> _How to complete this task_
Please keep to the lines below from the one with "Genes (5): UBXN11, ERMAP, NPC1, RGN, DNPH1" through the one with "Caption: Supplementary Data", and restate them word for word, ends included.
------------------------------------------------------------
Paper: PMC11055324
Source: Rummagene, which extracts columns of genes from supplementary tables. Genes are given as human symbols even where the study used another organism, and not in the table's order.

Column: 12905_2024_Article_3102.nxml-Table_2-Unnamed_0; 12905_2024_Article_3102.nxml-Table_3-Dependent_Variable
Genes (5): UBXN11, ERMAP, NPC1, RGN, DNPH1
Column: supp_btv023_supplementary_table_3.xls-Intersection_Targets-Presneau
Caption: Supplementary Data
Genes (1369): OTUD3, LYPLA1, FIGN, ELOVL4, ZBTB34, NRSN1, SPRY4, SLC35F6, RALA, FRAT2, CBX4, ABL1, HSPA14, ANKRD49, SFXN3, FNDC5, SLC16A1, CLK2, ZNF512B, NEDD9, BAK1, DIO2, ATP7A, MAP6, ROBO1, GLI2, CPEB3, PTPN21, KIF5A, RNF19A, USP37, BACH2, SEMA4B, NCOA4, ATP13A3, CX3CR1, NUP98, MAP4K4, SLC71A2, OSBPL3, EXOC7, CHL1, SLC30A3, DVL3, EPB41L1, DCLK3, SH3GL1, TMEM127, ADAMTS17, ZNF438, GAB1, ZHX1, VCL, ATN1, NSD2, TLCD3B, SMARCE1, SPARC, PACS2, RFX7, HNRNPF, TDP2, TAX1BP1, MGAT4A, RWDD2B, KCTD10, AK4, TRIM25, BET1L, OTUB2, KDM5C, KLF12, PIKFYVE, RNF152, EVL, RAB14, E2F7, TRAFD1, SIDT2, RAP1GDS1, HMGN3, STRN3, SYNPO, IL12B, NFATC4, CACNA1A, SUFU, KCNRG, NKIRAS2, FMO1, BTBD7, CPM, TPX2, RRAS2, BRMS1, CAPN7, EIF4H, ISG20L2, ELL2, SMARCA2, MCC, HDAC4, DNMT3B, EPHA3, ALKBH6, DNAJB11, BLMH, HCN1, COL4A2, NEBL, PDK4, RBAK, IBA57, FZD10, SLC35B4, HTATIP2, ATP2B4, PRPF40A, NAV1, ZKSCAN7, SLC1A2, B3GNT5, CCN4, DCLK2, RBSN, STX3, SERPINB13, SLC22A7, RFXAP, KDM4B, SPRY1, TIMM13, CRTC3, CCDC88C, XIRP2, FOXN3, ONECUT2, DAB2IP, SEMA5B, KCTD3, ARPC5, PRKAB2, PLEKHH2, ADAMTS14, ADCY7, ADAM19, NECTIN1, SPTBN4, NAA40, KMT5B, TANC1, IFI30, PLEKHF2, MMP24, CCND1, FOXJ2, STK38L, COLGALT2, UBE3C, HSPA12B, AMMECR1, MTMR10, VPS37C, CDKL2, SEC14L4, TIAL1, KATNAL1, FSCN1, GNG12, FBXO40, BACE1, DIP2C, RAB15, AGPS, CENPB, AGFG2, HBEGF, SCIMP, IL17RD, ZNF212, ADAMTS6, PCGF3, NUB1, ZNF496, PRKCB, NSD3, PXDN, KLHL42, URM1, CLDN12, MYRF, DPYSL5, CBX1, RAB5A, NPHP4, PGM2L1, CCDC88A, PLXND1, PTDSS1, ARL4C, CTDSPL, TRIB3, ING3, CTPS1, NEGR1, SLC16A2, PPP1R9A, C2CD2L, JAZF1, NOTCH2, SYT7, NDRG4, FOXO3, NEDD4, ATP11B, JOSD1, MMP2, YWHAG, PEX11G, TET1, PTP4A1, UBL4A, PPP2R2C, RP9, FOXP1, MGA, PDGFRB, ANK1, SEPTIN8, PTBP3, SCYL2, SPAST, GTPBP1, RTL10, GPR85, TGFB3, PRELP, ADAMTS7, SLC24A4, TRIOBP, CACNG4, CAMK2G, RYBP, BCL2L2, OGA, FABP3, RNF13, PSMF1, UPK1B, CRX, AP1S1, ANK3, LSM14B, CD79B, COL4A4, PRDM13, GMFB, TFEB, TTLL7, P2RY1, RBBP9, CASP3, CDC42, METAP2, HOXC13, PTPRD, DLG1, FOS, MARF1, NAV2, TPM1, LUZP1, TDG, FKBP1A, BTG1, IGF2BP1, DICER1, RNF141, TEAD1, YRDC, VANGL1, CREB5, TNFSF9, DCAF7, TACC1, N4BP1, CDK16, CDC7, SLC35E1, DLD, RAB30, MMAA, NAPA, BMP1, SMG7, SLC25A53, SNRK, MGAT5B, ZNF641, BPTF, KCNA5, XDH, PI15, ADPRH, ZFHX3, POLDIP3, CAVIN1, SEPHS1, MFAP2, WIPF2, KDM5B, ADAM12, ST7L, MOB1B, DRD1, MCL1, ZNF524, ATP2B2, UBN1, CPS1, RNASEH2C, TPCN2, HTR7, STX6, TUBB2B, STX17, DCLRE1A, NCMAP, OPA1, TSPAN4, ARRDC4, GCSH, CDON, ETV4, AACS, ITGA6, COL1A1, PGAP2, SLC7A6, SSH2, CORIN, ANKRD13C, ZBTB47, GABRG2, PCDH15, EDEM3, CBFB, ADIPOR2, MAP2, ARPP19, UCK1, KDM6B, NPM3, DMRT2, RERE, PDS5B, SPTBN1, HS3ST3B1, ELF2, CORO6, FOXN4, PPARGC1A, CFL2, BIRC6, ATP5MC1, PALLD, TFAP2C, SVIL, CREM, TESMIN, FEM1B, NUDT11, KREMEN2, NNAT, CALM3, COL4A5, NFIA, CNTN2, LAMA2, RAB40C, MYO16, MTCL2, PALM2AKAP2, CHSY1, HOMER1, ABCC1, HMGCLL1, PDGFD, HNRNPH1, DIP2B, AFF4, STARD8, SCN3B, AMOT, LPP, GAS7, CD80, KIF3A, USP6NL, LPL, DAB1, SNIP1, PPIP5K2, PDHX, MPST, SESN1, AKAP13, UBE2L6, FREM2, CALU, AGK, FSTL1, CHRFAM7A, DSTYK, SUN1, INSR, TRIM9, SLC4A7, ZBTB5, PTEN, SEPTIN3, EML4, LNPEP, STAT3, STIM1, COL2A1, OXNAD1, SYT9, ST3GAL4, IKBKG, CEP68, ASAP2, ARC, TCF4, NR3C1, ISL1, MIER3, MTMR9, EDNRB, IL20RB, ITGA11, PDRG1, SNX24, TAB1, DOLPP1, LAMTOR1, PEX5, SFPQ, AFF1, RANBP17, EPHA10, OLFM3, KLHDC3, COL22A1, RBM15B, ACVR2A, AP3M1, CA2, FAHD1, CAPN5, MAPRE1, GCC1, PDGFRA, VTA1, F11R, CCNT2, KPNA4, ZMIZ1, DAPK1, CD28, MORF4L2, EDC3, RCOR1, COL5A2, SCAMP5, AMER1, KIF3B, LYSMD1, LOXL2, PRKCI, DTX4, GABRB2, DAAM2, LEP, BCL7A, HNRNPUL1, TSC22D3, SPRTN, BIRC2, EMP1, ZER1, ISLR2, ARL5B, AMD1, NR5A1, MAU2, SLC15A2, WASF2, ACACA, ANGPT2, LAMC1, LRRC23, HMGCR, PLAG1, MAFB, SMARCC1, LOXL4, INSIG1, CBX6, ZC4H2, ASAP1, GEMIN2, EIF2S2, ULK1, MYCN, TBC1D10B, SLC25A24, ADCY9, ITGAD, ITGB3, IL6R, GNA13, BRWD3, CTSO, HNF4A, ULBP2, CLCN5, MEGF6, ABAT, TAF11, RAB8B, DMRTB1, CAPRIN1, CTDSP2, KCTD5, FRMD4B, COL6A3, SETDB1, NLGN3, MORF4L1, CNKSR3, SLC25A45, NUP160, BBC3, SEMA3D, COL6A6, AKAP10, AKT2, VIPAS39, DSP, KCNJ12, CAV2, SLC39A9, CSRNP2, USP43, XRN1, IPO9, ABCG4, CMYA5, KPNB1, CPT2, COP1, RND3, LPIN1, AMPD3, CNOT12, VSX2, SEC23A, PRMT6, EPHB3, PCDH17, CCND2, CACUL1, RAPGEFL1, AKT3, XYLT1, DCAF12L1, SLK, CDK15, DLG5, PDGFB, NDST1, TMPRSS13, TGM4, ABI1, ZBTB10, TMEM250, XPO4, HLF, SH3TC2, SLC16A7, FAM3C, CNNM3, NRF1, C9orf72, MAF, KIF26B, LGALS8, USP31, TRAF5, AP1G1, RABEP1, SERAC1, ERAP1, MAP1B, MXD4, OTX1, MSTN, ALS2, IREB2, BCCIP, DGKH, COL1A2, SLC36A1, LAMP2, SCML1, RIC8A, SPTLC2, CUX2, PIK3R5, C1RL, THSD4, CALCR, LEMD2, MIDEAS, CELF2, PAQR8, RND1, CCNL2, CERS1, USP42, MFAP3, MAPRE2, RUNX1T1, RASSF4, PGPEP1, SLC7A8, TAL1, AK1, SNAP91, CDC42BPA, ZNF639, LEPROT, AK2, ZNF697, CANX, MLLT11, CYB561D1, SIDT1, HNF4G, BDKRB2, CTNNBIP1, CD99L2, VCPKMT, SLC25A22, AKNA, CNOT6, PDIK1L, U2SURP, ADSL, CLDN2, SMPD3, NKD2, PER3, EFEMP1, NANOS1, ARL13B, CCNE1, TENM4, LARP4B, ZFX, CSPG4, NCOR2, ARHGAP35, RIT1, SLC6A17, ZDHHC15, RIOK3, SYNGAP1, MEST, G6PC1, PITPNM2, GRM2, CBFA2T3, CDK6, ID3, FEM1A, NDE1, MAP2K4, FZD4, ARHGEF10, KLHL9, PRKCE, ARSJ, CREG1, RAB12, TMED9, ARF3, DSG3, AQP4, CLDN1, ZFP36, OAS3, XPO6, ARL4A, BRINP1, SH3PXD2A, ADAMTS9, CABLES2, COL6A1, ATP2B1, CNOT8, KLF4, LIN28A, SPEN, MXD1, MARK3, LPGAT1, CSGALNACT1, TRIM67, ATXN1, SIRT1, P3H1, SP1, ADAMTS10, TMTC3, LIF, TICRR, FGA, AP4E1, MBD5, PREX1, PLP1, COL19A1, DPYSL2, RAPH1, INPPL1, ATRN, SLC6A6, GOPC, CNR1, SDK1, TMEM132A, SHROOM2, TBC1D4, DOK4, GNS, MAT2A, RBMS2, KCNC2, LUC7L3, NMNAT1, OTULIN, MMP16, PAQR3, COL21A1, ARIH2, EIF4E2, MIB1, FBN1, RCOR3, PDXK, COL7A1, GRPEL2, VPS25, OSBPL6, FAM13B, SLC6A14, KLF11, HEPACAM, ATAD1, PIK3R3, ARHGEF4, LMX1A, SEPTIN5, DEDD, DPF1, CYCS, LARP4, ZNF398, NFAT5, ATP1B1, ASIC1, PEG10, LOX, IL2RA, RORC, MYO18A, FAT3, TXK, COL4A6, GRIN3A, CAMSAP2, CMPK1, MACROH2A2, ZMYM3, SOX12, TRPV4, SERBP1, COL11A1, ERBIN, CRKL, GCNT2, HIF3A, SPOCK3, OTUD4, SEC61A1, CTNND1, CAMK1D, DLGAP2, CACNA1E, CSGALNACT2, AMFR, CAPN6, SGCB, DDX3X, NAP1L3, GSTA4, CCSER2, TPK1, PRMT1, LASP1, KSR2, DNMT3A, DHTKD1, AGPAT4, FGD2, CHFR, CHD5, POPDC1, ABL2, ZNF282, SEC31B, PHETA2, SLC25A13, ADAMTS18, ANKRD33, TRAF4, RAP1GAP2, POLE3, PTX3, RPL22, ITGB1, HBP1, HMGCS1, LTBR, PPP2R5C, HS2ST1, GLIS3, TRIM63, PRKG1, ARHGAP20, CORO1C, RNF144B, MEX3B, TAF5, PTGFRN, ARRDC3, SCML2, ARSB, RNF43, NTNG2, FNDC3B, TP53INP2, XKR8, ZFAT, WDR33, DPYSL3, KMT5A, ZNF148, SPDL1, PKNOX2, WDFY1, RHOBTB1, SYT14, DELE1, AGO1, GGCT, ABCE1, SLC4A8, PRSS35, KCTD20, SSR2, APPBP2, NLRX1, GPATCH2, COL4A3, COL16A1, TRA2B, SBF2, MGAT4B, MYBL2, SENP1, FAM107A, EIF3J, ATG14, SNX22, RPS6KA1, INO80, PPARD, ERP44, SPSB4, PLXDC1, ANK2, APLN, GOSR1, PPP1R13B, COL5A3, XPNPEP1, ELN, DLG2, PDPN, MACROD2, SLC44A2, SIKE1, CHTF8, PLXNA1, HRH1, MMP17, FAAP100, RNF138, SIPA1L2, TIGD5, KCNJ11, SLC16A14, RHBDD1, RDX, PATZ1, PTHLH, GLIS2, RAB6B, SLC39A10, KLHL8, FBXW7, KY, SCAP, HEY2, IRF2BP2, JARID2, ARVCF, SRGAP2, PLA2G15, XK, PPP1R3D, CASZ1, IFNG, ADAMTS5, LAMTOR3, PPIC, PDGFC, BAIAP2, CLCN4, MSL3, ID1, MLF1, DCAF12, ADAMTS19, PIK3R1, INA, NKTR, KLHL25, ZNF263, UBTF, IPO8, COL9A1, ATP6AP1, ZBTB46, MAZ, FBXO45, POMT2, SKI, HEYL, PRIMA1, MLH3, ATG13, PHF21A, REV3L, ZFP91, SWAP70, DCTN5, HIP1, PSME4, MEGF10, SUSD6, KDM2A, DISC1, MAP6D1, GLYR1, HOXB6, NDN, GTF3C4, DHX38, PCSK9, ENAH, GRIA3, FZD5, RTKN2, UACA, MLXIP, RBFOX2, HMCN1, TFEC, STK35, HACL1, SLITRK1, ATP10D, ARF5, EPC1, VASH1, ATP6V1A, PIAS4, JMJD6, ZFP36L1, NAPB, H2AX, SERPINB9, BDH1, HDAC7, ZNF532, FMNL3, MED28, YY1, DCUN1D1, FAM3D, ZHX3, MAPKAPK2, COL4A1, MDGA1, SS18L1, KMT5C, MAPK11, KIFC2, CGGBP1, EMSY, GATAD2B, TMPRSS3, PCYT1B, HAS3, ELAVL1, WDR48, ZCCHC14, COL5A1, ESS2, USP29, DCP2, FANCA, MTX3, TXNDC15, TUBB2A, GAB2, PMP22, ZBTB43, GCC2, SLC26A9, TBX21, NCOA3, KCTD1, VPS36, FGF11, ZNF366, RPS6KA3, SRSF11, ZNF592, SLC35B2, SOCS1, TLL1, DIRAS1, HBS1L, ATRNL1, ERLIN2, EHD1, RBM8A, CXCL10, KCNIP2, ERC1, CDC42EP4, SHROOM4, WASF3, SOX5, PEAK1, RNF144A, ATG9A, STRN4, NKRF, AGBL4, DDX21, CCNE2, STEAP3, FERMT2, ELMO2, NFIX, ZNF516, DNM3, PARN, KDELR2, MED12L, TMEM132D, COL3A1, SMS, PRPH2, SCUBE3, OXTR, TTLL6, RNPEPL1, UNKL, CYBRD1, SLC2A3, CPEB4, DDX46, ABCC3, XPO5, MEF2C, SCN4B, CX3CL1, POLR3H, RAB11FIP2, PHETA1, NRBP1, RALGPS1, PSEN1, DUSP2, KPNA1, TNFAIP3, KHNYN, SNX27, PALM, PARG, PPM1D, GNG2, ZKSCAN3, FAM135B, AR, GTF3C5, RCC2, FRS2, ZDHHC5, USH1G, AADACL3, CYFIP1, MED26, CIAO3, ZNRF1, GPT2, RHO, KIF26A, FRMD4A, DNAJC8, EHD2, KIRREL1, DCAF5, C22orf23, OXR1, HDGF, SYPL2, PARM1, ARID2, RAG1, NEUROD4, AFF2, NMNAT2, YBX3, PSD2, COL15A1, NTRK3, USB1, MON2, ATP7B, BRWD1, BCL11B, PDE7B, CECR2, PPP4R3B, GPX7, PRICKLE2, NID1, KCTD14, PRKRA, NCALD, NFIB, LDLRAD4, NUDT16, REPS2, PLXNA4, CNOT6L, TRAPPC10, EFNB3, TRIM37, CAMKK2, SH3PXD2B, CMTM5, FOXO4, CACFD1, ARNT, CHRNA7, DPH2, KLF13, SETD7, RAB27A, DCX, FA2H, GPAM, SLC39A13, KCTD15, BNC2, IL1RAP, FBRS, PAN2, ZRANB1, TET2, NFATC3, CADM2, FOXN2, STC2, PDE7A, STX16, CA3, CXCL12, PTPRK, RNF217, YOD1, KIF24, STRADA, BCL9L, ASTN1, ARPP21, HTT, NEXMIF, CTC1, VAPB, RC3H1, SNX4, RLF, MMP28, MTMR4, PLPPR4, DNAJC5, TEC, PURA, REV1, RNF169, SVEP1, SCMH1, IKZF4, LRP6, DGKD, MXI1, BAHD1, CHMP6, HID1, SET, HECW1, MAPRE3, SLC43A1, TNFRSF1A, SBK1, EXOSC10, ZNF396, DIAPH2, TMX3, MAFG, GRM4, PHLPP2, TP53INP1, OSBP, DRP2, CEP97, MAP2K6, C1QTNF6, WDR81, CBX2, TCEANC2, PPP1R15B, TFAP2E, PPP2CA, TMTC1, MTUS1, BIRC3, PCGF6, EOMES, MRPS18C, CLEC3A, TIAM1, IMPDH1, MYO5A, RAB11FIP4, GPR37, TENM1, DDX56, XYLT2, LARP1, SLC5A8, SPTY2D1, FBLIM1, TXNDC16, BCORL1, EED, PRDM1, FADS1, SPTAN1, BTG2, IGSF1, BMF, PITPNA, SERPINH1, SYNE1, RIC3, MRAS, KCNMA1, ARL10, SREBF1, AGPAT5, SEMA5A, WASF1, PTPN1, DAG1, SNX11, CAPRIN2, STC1, EPS15, STAG2, LSM11, TKT, ARFGEF2, ZKSCAN4, ABHD4, MAT1A, EN1, TRIB2, FRAS1, DYNLT1, SLC43A2, ARHGAP19, CD276, TNRC6B, RARB, GRN, SNAPC5, LRRC32, HIC2, TRPC6, ZBTB40, LGI3, MRTFB, POFUT1, FAM135A, PDE3A, NKX3-2, TMEM181, CYP2U1, PLEKHA1, ZNF507, DCUN1D4, HAPLN3, ACO1, FKBP4, YWHAE, CAND1, ICOS, UBE2K, LDLRAP1, NEK10, ALDH5A1, SERP1, TRAK2, ARHGEF19, SCHIP1, EPHB2, RREB1, TRAM2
------------------------------------------------------------
> _Response for this exercise_
Genes (5): UBXN11, ERMAP, NPC1, RGN, DNPH1
Column: supp_btv023_supplementary_table_3.xls-Intersection_Targets-Presneau
Caption: Supplementary Data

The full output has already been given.